_MATERIAL FOR THIS EXERCISE_.
Further reactions
IMP => Inosine. IMP + H2O <=> Inosine + Orthophosphate (R01126, EC 3.1.3.5). Catalysed by 5'/3'-nucleotidase: surE (LT972_04160), surE (LT972_05440).
AMP => Adenosine. AMP + H2O <=> Adenosine + Orthophosphate (R00183, EC 3.1.3.5). Catalysed by 5'/3'-nucleotidase: surE.
GMP => Guanosine. GMP + H2O <=> Guanosine + Orthophosphate (R01227, EC 3.1.3.5). Catalysed by 5'/3'-nucleotidase: surE.
Guanosine <=> Guanine. Guanosine + Orthophosphate <=> Guanine + alpha-D-Ribose 1-phosphate (R02147, EC 2.4.2.15). Catalysed by guanosine phosphorylase: LT972_02155.
D-Ribose 5-phosphate => 5-Phospho-alpha-D-ribose 1-diphosphate. ATP + D-Ribose 5-phosphate <=> AMP + 5-Phospho-alpha-D-ribose 1-diphosphate (R01049, EC 2.7.6.1). Catalysed by ribose-phosphate pyrophosphokinase: prs (LT972_00350).
1-(5'-Phosphoribosyl)-5-amino-4-imidazolecarboxamide <=> 5-Amino-4-imidazolecarboxyamide. 1-(5'-Phosphoribosyl)-5-amino-4-imidazolecarboxamide + Diphosphate <=> 5-Amino-4-imidazolecarboxyamide + 5-Phospho-alpha-D-ribose 1-diphosphate (R04378, EC 2.4.2.7). Catalysed by adenine phosphoribosyltransferase: LT972_08265, LT972_10005.
dAMP <=> dADP. ATP + dAMP <=> ADP + dADP (R01547, EC 2.7.4.3). Catalysed by adenylate kinase: LT972_02925; adenylate kinase: LT972_07095.
dAMP <=> Deoxyadenosine. dAMP + H2O <=> Deoxyadenosine + Orthophosphate (R02088, EC 3.1.3.5). Catalysed by 5'/3'-nucleotidase: surE.
AMP <=> Adenine. AMP + Diphosphate <=> Adenine + 5-Phospho-alpha-D-ribose 1-diphosphate (R00190, EC 2.4.2.7). Catalysed by adenine phosphoribosyltransferase: LT972_08265, LT972_10005.
Xanthosine 5'-phosphate => Xanthosine. Xanthosine 5'-phosphate + H2O <=> Xanthosine + Orthophosphate (R02719, EC 3.1.3.5). Catalysed by 5'/3'-nucleotidase: surE.
ADP => P1,P4-Bis(5'-adenosyl)tetraphosphate. ADP + ATP <=> Orthophosphate + P1,P4-Bis(5'-adenosyl)tetraphosphate (R00126, EC 2.7.7.53). Catalysed by ATP adenylyltransferase: LT972_02100.
ATP => 3',5'-Cyclic AMP. ATP <=> 3',5'-Cyclic AMP + Diphosphate (R00089, EC 4.6.1.1). Catalysed by adenylate cyclase, class 2: cyaB (LT972_05705).
dGTP => dGMP. dGTP + H2O <=> dGMP + Diphosphate (R01855, EC 3.6.1.-). Catalysed by XTP/dITP diphosphohydrolase: rdgB (LT972_01235).
dGMP <=> Deoxyguanosine. dGMP + H2O <=> Deoxyguanosine + Orthophosphate (R01968, EC 3.1.3.5). Catalysed by 5'/3'-nucleotidase: surE.
N6-Succino-2-amino-2'-deoxyadenylate => dZMP. N6-Succino-2-amino-2'-deoxyadenylate <=> dZMP + Fumarate (R12851, EC 4.3.2.2). Catalysed by adenylosuccinate lyase: purB.
dZDP => dZTP. dZDP + ATP <=> dZTP + ADP (R12853, EC 2.7.4.6). Catalysed by nucleoside-diphosphate kinase: ndk.
GTP => 3',5'-Cyclic GMP. GTP <=> 3',5'-Cyclic GMP + Diphosphate (R00434, EC 4.6.1.1). Catalysed by adenylate cyclase, class 2: cyaB.
ITP => IDP. ITP + H2O <=> IDP + Orthophosphate (R00719, EC 3.6.1.73). Catalysed by inosine/xanthosine triphosphatase: LT972_11210.
IDP <=> ITP. ATP + IDP <=> ADP + ITP (R00722, EC 2.7.4.6). Catalysed by nucleoside-diphosphate kinase: ndk.
ITP => IMP. ITP + H2O <=> IMP + Diphosphate (R00720, EC 3.6.1.66). Catalysed by XTP/dITP diphosphohydrolase: rdgB.
ADP-ribose => D-Ribose 5-phosphate. ADP-ribose + H2O <=> AMP + D-Ribose 5-phosphate (R01054, EC 3.6.1.13, 3.6.1.-). Catalysed by ADP-ribose diphosphatase: LT972_01600, LT972_06915, LT972_13010.
alpha-D-Ribose 1-phosphate <=> D-Ribose 5-phosphate (R01057, EC 5.4.2.2, 5.4.2.7). Catalysed by phosphomannomutase / phosphoglucomutase: glmM (LT972_00335); phosphopentomutase: LT972_08125.
XTP => Xanthosine 5'-phosphate. XTP + H2O <=> Xanthosine 5'-phosphate + Diphosphate (R02720, EC 3.6.1.66). Catalysed by XTP/dITP diphosphohydrolase: rdgB.
dIDP <=> dITP. ATP + dIDP <=> ADP + dITP (R03530, EC 2.7.4.6). Catalysed by nucleoside-diphosphate kinase: ndk.
dITP => 2'-Deoxyinosine 5'-phosphate. dITP + H2O <=> 2'-Deoxyinosine 5'-phosphate + Diphosphate (R03531, EC 3.6.1.66). Catalysed by XTP/dITP diphosphohydrolase: rdgB.
2',3'-Cyclic AMP => 3'-AMP. 2',3'-Cyclic AMP + H2O <=> 3'-AMP (R03537, EC 3.1.4.16). Catalysed by 2',3'-cyclic-nucleotide 2'-phosphodiesterase / 3'-nucleotidase: LT972_03915.
3'-AMP => Adenosine. 3'-AMP + H2O <=> Adenosine + Orthophosphate (R01562, EC 3.1.3.6). Catalysed by 2',3'-cyclic-nucleotide 2'-phosphodiesterase / 3'-nucleotidase: LT972_03915; 5'/3'-nucleotidase: surE.
2',3'-Cyclic GMP => Guanosine 3'-phosphate. 2',3'-Cyclic GMP + H2O <=> Guanosine 3'-phosphate (R05135, EC 3.1.4.16). Catalysed by 2',3'-cyclic-nucleotide 2'-phosphodiesterase / 3'-nucleotidase: LT972_03915.
Guanosine 3'-phosphate => Guanosine. Guanosine 3'-phosphate + H2O <=> Guanosine + Orthophosphate (R02148, EC 3.1.3.6). Catalysed by 2',3'-cyclic-nucleotide 2'-phosphodiesterase / 3'-nucleotidase: LT972_03915; 5'/3'-nucleotidase: surE.
Adenylyl sulfate => P1,P4-Bis(5'-adenosyl)tetraphosphate. Adenylyl sulfate + ATP <=> Sulfate + P1,P4-Bis(5'-adenosyl)tetraphosphate (R01618, EC 2.7.7.53). Catalysed by ATP adenylyltransferase: LT972_02100.
MapMan bin: Multi-process regulation > Rop-GTPase regulatory system
Species: Aegilops tauschii
Database: MapMan bin assignment (PLAZA 5.0)
Identifier: 27.4
Parent terms: is a Multi-process regulation
Child terms with annotated genes: Multi-process regulation > Rop-GTPase regulatory system > small GTPase (ROP) (6); Multi-process regulation > Rop-GTPase regulatory system > ROP-activating protein (RopGAP) (10); Multi-process regulation > Rop-GTPase regulatory system > RopGEF guanine nucleotide exchange factor activities (13); Multi-process regulation > Rop-GTPase regulatory system > guanine nucleotide dissociation inhibitor (RopGDI) (3); Multi-process regulation > Rop-GTPase regulatory system > ROP GTPase effector activities (18); Multi-process regulation > Rop-GTPase regulatory system > GTPase interactive protein kinase (RBK/RRK) (5)

Multi-process regulation > Rop-GTPase regulatory system > small GTPase (ROP) (6):
- AET1Gv20781100
- AET6Gv20765300
- AET7Gv20487600
- AET1Gv20804100
- AET3Gv20348900
- AET6Gv20177300

Multi-process regulation > Rop-GTPase regulatory system > ROP-activating protein (RopGAP) (10):
AET2Gv20124400, AET2Gv20262200, AET2Gv20885400, AET3Gv21214700, AET4Gv20247100, AET4Gv20412300, AET4Gv20557100, AET5Gv20261200, AET5Gv20346600, AET6Gv20665600

Multi-process regulation > Rop-GTPase regulatory system > RopGEF guanine nucleotide exchange factor activities (13):
AET0Gv20032400 AET3Gv20648200 AET1Gv20943000 AET3Gv20700700 AET6Gv20978600 AET5Gv20786300 AET3Gv20818800 AET1Gv20529600 AET6Gv20539300 AET4Gv20028800 AET1Gv20674600 AET2Gv20905500 AET6Gv20687500

Multi-process regulation > Rop-GTPase regulatory system > guanine nucleotide dissociation inhibitor (RopGDI) (3):
AET1Gv21050300, AET3Gv20934200, AET6Gv20713400

Multi-process regulation > Rop-GTPase regulatory system > ROP GTPase effector activities (18):
AET3Gv20947000, AET4Gv20539000, AET6Gv20353200, AET6Gv20929100, AET2Gv21048600, AET4Gv20688400, AET5Gv20208500, AET3Gv20706900, AET1Gv20328400, AET2Gv20384200, AET5Gv21185600, AET0Gv20003000, AET3Gv20792200, AET3Gv20944700, AET3Gv20696000, AET2Gv21139200, AET4Gv20161600, AET1Gv20149200

Multi-process regulation > Rop-GTPase regulatory system > GTPase interactive protein kinase (RBK/RRK) (5):
AET2Gv21108200, AET7Gv21230700, AET7Gv21184700, AET7Gv21047300, AET7Gv20889800
Organism: Aquilegia oxysepala
Source: MapMan bin assignment (PLAZA 5.0)

Genes assigned to this bin (17):
Aqoxy1G01184, Aqoxy1G01702, Aqoxy2G00070, Aqoxy2G00658, Aqoxy2G00804, Aqoxy2G01772, Aqoxy2G03810, Aqoxy2G03963, Aqoxy2G04077, Aqoxy3G02845, Aqoxy5G01470, Aqoxy5G03716, Aqoxy6G02332, Aqoxy6G02335_Aqoxy6G02336, Aqoxy7G00545, Aqoxy7G02096, Aqoxy7G03928

MapMan bin: Enzyme classification > EC_3 hydrolases > EC_3.6 hydrolase acting on acid anhydride
Identifier: 50.3.6
Parent terms: is a Enzyme classification > EC_3 hydrolases
- Acetyl-CoA + Butyrate (n-C4:0) -> Acetate + Butanoyl-CoA in the cytosol. Acetyl-CoA:butyrate-CoA transferase (EC 2.8.3.8), encoded by (WP_027961143.1 and WP_027962759.1) or (WP_027962758.1 and WP_027962759.1).
- H2O + NAD+ + Phenylacetaldehyde <-> 2 H+ + NADH + Phenylacetic acid in the cytosol. Aldehyde dehydrogenase (phenylacetaldehyde, NAD) (EC 1.2.1.5), encoded by WP_051530214.1.
- H2O + NADP+ + Propanal -> 2 H+ + NADPH + Propionate (n-C3:0) in the cytosol. Aldehyde dehydrogenase (propanal, NADP), encoded by WP_027962326.1.
- Allantoate + 2 H+ + 2 H2O -> CO2 + 2 Ammonium + (-)-Ureidoglycolate in the cytosol. Allantoate amidohydrolase (EC 3.5.3.9), no gene assigned.
- D Arabinose <-> D-Ribulose in the cytosol. L-fucose isomerase (EC 5.3.1.3), encoded by WP_027960285.1.
- L-Arginine + H2O -> L-Citrulline + Ammonium in the cytosol. Arginine deiminase (EC 3.5.3.6), encoded by WP_027960624.1.
- H2O + Cyclic diguanosine monophosphate -> H+ + 5-Phosphoguanylyl(3->5)guanosine in the cytosol. 3,5-cyclic-nucleotide phosphodiesterase, encoded by WP_027960789.1 or WP_043487747.1 or WP_043488246.1 or WP_043488314.1 or WP_051530278.1 or WP_084286501.1.
- Cytidine + H2O -> Cytosine + D-Ribose in the cytosol. Cytidine hydrolase (EC 3.2.2.8), encoded by WP_027961122.1.
- Diacetylchitobiose-6-phosphate + H2O -> N-Acetyl-D-glucosamine + N-Acetyl-D-glucosamine 6-phosphate in the cytosol. Diacetylchitobiose-6-phosphate hydrolase, no gene assigned.
- D-tartrate -> H2O + Oxaloacetate in the cytosol. D(-)-tartrate dehydratase (EC 4.2.1.81), no gene assigned.
- H2O + Sucrose 6-phosphate -> D-Fructose + D-Glucose 6-phosphate in the cytosol. Beta-fructofuranosidase (EC 3.2.1.26), encoded by WP_027962795.1.
- ATP + D-Fructose -> ADP + D-Fructose 6-phosphate + H+ in the cytosol. Hexokinase (D-fructose:ATP) (EC 2.7.1.4), encoded by WP_027961344.1.
- D-Glucose 1-phosphate <-> D-Glucose 6-phosphate in the cytosol. Phosphoglucomutase (EC 5.4.2.5), encoded by WP_027960769.1 or WP_043488021.1.
- Formyl-CoA + Oxalate <-> Formate + Oxalyl-CoA in the cytosol. Formyl-CoA Transferase (EC 2.8.3.16), encoded by WP_027960761.1 or WP_027961944.1.
- ATP + D-Fructose 1-phosphate -> ADP + D-Fructose 1,6-bisphosphate + H+ in the cytosol. Fructose-1-phosphate kinase (EC 2.7.1.56), encoded by WP_027961353.1.
- Glycerol 2-phosphate + H2O -> Glycerol + Phosphate in the cytosol. Glycerol-2-phosphate phosphatase (EC 3.1.3.19), encoded by WP_027962030.1.
- D-Galactonate -> 2-Dehydro-3-deoxy-D-galactonate + H2O in the cytosol. Galactonate dehydratase (EC 4.2.1.6), encoded by WP_027960412.1 or WP_027960415.1.
- 2-Dehydro-3-deoxy-D-galactonate + ATP -> 2-Dehydro-3-deoxy-D-galactonate 6-phosphate + ADP + H+ in the cytosol. 2-dehydro-3-deoxygalactonokinase (EC 2.7.1.58), encoded by WP_027960414.1.
- Hydroxypyruvate <-> 2-Hydroxy-3-oxopropanoate in the cytosol. Hydroxypyruvate isomerase (EC 5.3.1.22), encoded by WP_027961304.1 or WP_027962301.1.
- 2-Hydroxy-3-oxopropanoate + H+ + NADH <-> (R)-Glycerate + NAD+ in the cytosol. Tartronate semialdehyde reductase (EC 1.1.1.60), encoded by WP_027962302.1 or WP_084286464.1.
- H+ + Hydroxypyruvate + NADH -> (R)-Glycerate + NAD+ in the cytosol. Hydroxypyruvate reductase (NADH) (EC 1.1.1.81), encoded by WP_027961121.1 or WP_027961395.1.
- H+ + Hydroxypyruvate + NADPH -> (R)-Glycerate + NADP+ in the cytosol. Hydroxypyruvate reductase (NADPH) (EC 1.1.1.81), encoded by WP_027961395.1.
45. 3-oxoacyl-[acyl-carrier-protein] reductase (n-C12:1) (3OAR121), EC 1.1.1.100
   3-oxo-cis-dodec-5-enoyl-[acyl-carrier protein] + H+ + NADPH -> (R)-3-hydroxy-cis-dodec-5-enoyl-[acyl-carrier protein] + NADP+  (cytosol)
   Genes: WP_073368840.1 or WP_073370427.1 or WP_073371386.1

46. 3-hydroxyacyl-[acyl-carrier-protein] dehydratase (n-C12:1) (3HAD121), EC 4.2.1.61
   (R)-3-hydroxy-cis-dodec-5-enoyl-[acyl-carrier protein] -> H2O + Trans-3-cis-5-dodecenoyl-[acyl-carrier protein]  (cytosol)
   Genes: WP_073371406.1 or WP_073371621.1

47. Enoyl-[acyl-carrier-protein] reductase (NADH) (n-C12:1) (EAR121x), EC 1.3.1.9
   H+ + NADH + Trans-3-cis-5-dodecenoyl-[acyl-carrier protein] -> Cis-dodec-5-enoyl-[acyl-carrier protein] (n-C12:1) + NAD+  (cytosol)
   Genes: WP_073371633.1

48. 3-oxoacyl-[acyl-carrier-protein] synthase (n-C14:1) (3OAS141), EC 2.3.1.41
   Cis-dodec-5-enoyl-[acyl-carrier protein] (n-C12:1) + H+ + Malonyl-[acyl-carrier protein] -> 3-oxo-cis-myristol-7-eoyl-[acyl-carrier protein] + Acyl carrier protein + CO2  (cytosol)
   Genes: WP_073368968.1 or WP_073371407.1 or WP_073371504.1 or WP_073371517.1 or WP_073371855.1

49. 3-oxoacyl-[acyl-carrier-protein] reductase (n-C14:1) (3OAR141), EC 1.1.1.100
   3-oxo-cis-myristol-7-eoyl-[acyl-carrier protein] + H+ + NADPH -> (R)-3-hydroxy-cis-myristol-7-eoyl-[acyl-carrier protein] + NADP+  (cytosol)
   Genes: WP_073368840.1 or WP_073370427.1 or WP_073371386.1

50. 3-hydroxyacyl-[acyl-carrier-protein] dehydratase (n-C14:1) (3HAD141), EC 4.2.1.61
   (R)-3-hydroxy-cis-myristol-7-eoyl-[acyl-carrier protein] -> H2O + Trans-3-cis-7-myristoleoyl-[acyl-carrier protein]  (cytosol)
   Genes: WP_073371406.1 or WP_073371621.1

51. Enoyl-[acyl-carrier-protein] reductase (NADH) (n-C14:1) (EAR141x), EC 1.3.1.9
   H+ + NADH + Trans-3-cis-7-myristoleoyl-[acyl-carrier protein] -> NAD+ + Cis-tetradec-7-enoyl-[acyl-carrier protein] (n-C14:1)  (cytosol)
   Genes: WP_073371633.1

52. 3-oxoacyl-[acyl-carrier-protein] synthase (n-C16:1) (3OAS161), EC 2.3.1.41
   H+ + Malonyl-[acyl-carrier protein] + Cis-tetradec-7-enoyl-[acyl-carrier protein] (n-C14:1) -> 3-oxo-cis-palm-9-eoyl-[acyl-carrier protein] + Acyl carrier protein + CO2  (cytosol)
   Genes: WP_073368968.1 or WP_073371407.1 or WP_073371504.1 or WP_073371517.1 or WP_073371855.1

53. 3-oxoacyl-[acyl-carrier-protein] reductase (n-C16:1) (3OAR161), EC 1.1.1.100
   3-oxo-cis-palm-9-eoyl-[acyl-carrier protein] + H+ + NADPH -> (R)-3-hydroxy-cis-palm-9-eoyl-[acyl-carrier protein] + NADP+  (cytosol)
   Genes: WP_073368840.1 or WP_073370427.1 or WP_073371386.1

54. 3-hydroxyacyl-[acyl-carrier-protein] dehydratase (n-C16:1) (3HAD161), EC 4.2.1.61
   (R)-3-hydroxy-cis-palm-9-eoyl-[acyl-carrier protein] -> H2O + Trans-3-cis-9-palmitoleoyl-[acyl-carrier protein]  (cytosol)
   Genes: WP_073371406.1 or WP_073371621.1

55. Enoyl-[acyl-carrier-protein] reductase (NADH) (n-C16:1) (EAR161x), EC 1.3.1.9
   H+ + NADH + Trans-3-cis-9-palmitoleoyl-[acyl-carrier protein] -> Cis-hexadec-9-enoyl-[acyl-carrier protein] (n-C16:1) + NAD+  (cytosol)
   Genes: WP_073371633.1

56. Fatty-acyl-ACP hydrolase (FA141ACPHi), EC 3.1.2.14
   H2O + Cis-tetradec-7-enoyl-[acyl-carrier protein] (n-C14:1) -> Acyl carrier protein + H+ + Tetradecenoate (n-C14:1)  (cytosol)
   Genes: WP_073371561.1

57. D-alanine-D-alanine ligase (reversible) (ALAALAr), EC 6.3.2.4
   2 D-Alanine + ATP <-> ADP + D-Alanyl-D-alanine + H+ + Phosphate  (cytosol)
   Genes: WP_073371926.1

58. UDP-N-acetylmuramoyl-L-alanyl-D-glutamyl-meso-2,6-diaminopimeloyl-D-alanyl-D-alanine synthetase (UGMDDS), EC 6.3.2.10
   D-Alanyl-D-alanine + ATP + UDP-N-acetylmuramoyl-L-alanyl-D-gamma-glutamyl-meso-2,6-diaminopimelate -> ADP + H+ + Phosphate + UDP-N-acetylmuramoyl-L-alanyl-D-glutamyl-meso-2,6-diaminopimeloyl-D-alanyl-D-alanine  (cytosol)
   Genes: WP_073369553.1

59. Phospho-N-acetylmuramoyl-pentapeptide-transferase (meso-2,6-diaminopimelate) (PAPPT3), EC 2.7.8.13
   Undecaprenyl phosphate + UDP-N-acetylmuramoyl-L-alanyl-D-glutamyl-meso-2,6-diaminopimeloyl-D-alanyl-D-alanine -> Undecaprenyl-diphospho-N-acetylmuramoyl-L-alanyl-D-glutamyl-meso-2,6-diaminopimeloyl-D-alanyl-D-alanine + UMP  (cytosol)
   Genes: WP_073368496.1

60. UDP-N-acetylglucosamine-N-acetylmuramyl-(pentapeptide)pyrophosphoryl-undecaprenol N-acetylglucosamine transferase (UAGPT3), EC 2.4.1.227
   UDP-N-acetyl-D-glucosamine + Undecaprenyl-diphospho-N-acetylmuramoyl-L-alanyl-D-glutamyl-meso-2,6-diaminopimeloyl-D-alanyl-D-alanine -> H+ + Undecaprenyl-diphospho-N-acetylmuramoyl-(N-acetylglucosamine)-L-ala-D-glu-meso-2,6-diaminopimeloyl-D-ala-D-ala + UDP  (cytosol)
   Genes: WP_073368500.1

61. Fatty-acid-CoA thioesterase (tetradecanoate) (FACOAE140), EC 3.1.2.2
   H2O + Tetradecanoyl-CoA (n-C14:0CoA) -> CoA + H+ + Tetradecanoate (n-C14:0)  (cytosol)
   Genes: WP_073371249.1

62. Fatty-acid-CoA thioesterase (hexadecanoate) (FACOAE160), EC 3.1.2.22
   H2O + Palmitoyl-CoA (n-C16:0CoA) -> CoA + H+ + Hexadecanoate (n-C16:0)  (cytosol)
   Genes: WP_073371249.1

63. Fatty-acid-CoA ligase (dodecanoate transport via vectoral Co-A coupling) (FACOAL120t2pp)
   ATP [cytosol] + CoA [cytosol] + Dodecanoate (n-C12:0) [periplasm] + H+ [periplasm] -> AMP [cytosol] + Dodecanoyl-CoA (n-C12:0CoA) [cytosol] + H+ [cytosol] + Diphosphate [cytosol]

64. Fatty-acid-CoA ligase (tetradecenoate transport via vectoral Co-A coupling) (FACOAL141t2pp)
   ATP [cytosol] + CoA [cytosol] + H+ [periplasm] + Tetradecenoate (n-C14:1) [periplasm] -> AMP [cytosol] + H+ [cytosol] + Diphosphate [cytosol] + Tetradecenoyl-CoA (n-C14:1CoA) [cytosol]

65. Fatty-acid-CoA ligase (hexadecenoate transport via vectoral Co-A coupling) (FACOAL161t2pp)
   ATP [cytosol] + CoA [cytosol] + H+ [periplasm] + Hexadecenoate (n-C16:1) [periplasm] -> AMP [cytosol] + H+ [cytosol] + Hexadecenoyl-CoA (n-C16:1CoA) [cytosol] + Diphosphate [cytosol]

66. Fatty-acid-CoA thioesterase (hexadecenoate) (FACOAE161)
   H2O + Hexadecenoyl-CoA (n-C16:1CoA) -> CoA + H+ + Hexadecenoate (n-C16:1)  (cytosol)
   Genes: WP_073371249.1

67. Fatty-acid-CoA ligase (octadecanoate transport via vectoral Co-A coupling) (FACOAL180t2pp)
   ATP [cytosol] + CoA [cytosol] + H+ [periplasm] + Octadecanoate (n-C18:0) [periplasm] -> AMP [cytosol] + H+ [cytosol] + Diphosphate [cytosol] + Stearoyl-CoA (n-C18:0CoA) [cytosol]

68. Fatty-acid-CoA ligase (octadecenoate transport via vectoral Co-A coupling) (FACOAL181t2pp)
   ATP [cytosol] + CoA [cytosol] + H+ [periplasm] + Octadecenoate (n-C18:1) [periplasm] -> AMP [cytosol] + H+ [cytosol] + Octadecenoyl-CoA (n-C18:1CoA) [cytosol] + Diphosphate [cytosol]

_WHAT NEEDS TO BE DONE_.
Exactly and only the lines from the line containing "68. Fatty-acid-CoA ligase" through the final line of the records above must be returned.

_TASK RESPONSE_.
68. Fatty-acid-CoA ligase (octadecenoate transport via vectoral Co-A coupling) (FACOAL181t2pp)
   ATP [cytosol] + CoA [cytosol] + H+ [periplasm] + Octadecenoate (n-C18:1) [periplasm] -> AMP [cytosol] + H+ [cytosol] + Octadecenoyl-CoA (n-C18:1CoA) [cytosol] + Diphosphate [cytosol]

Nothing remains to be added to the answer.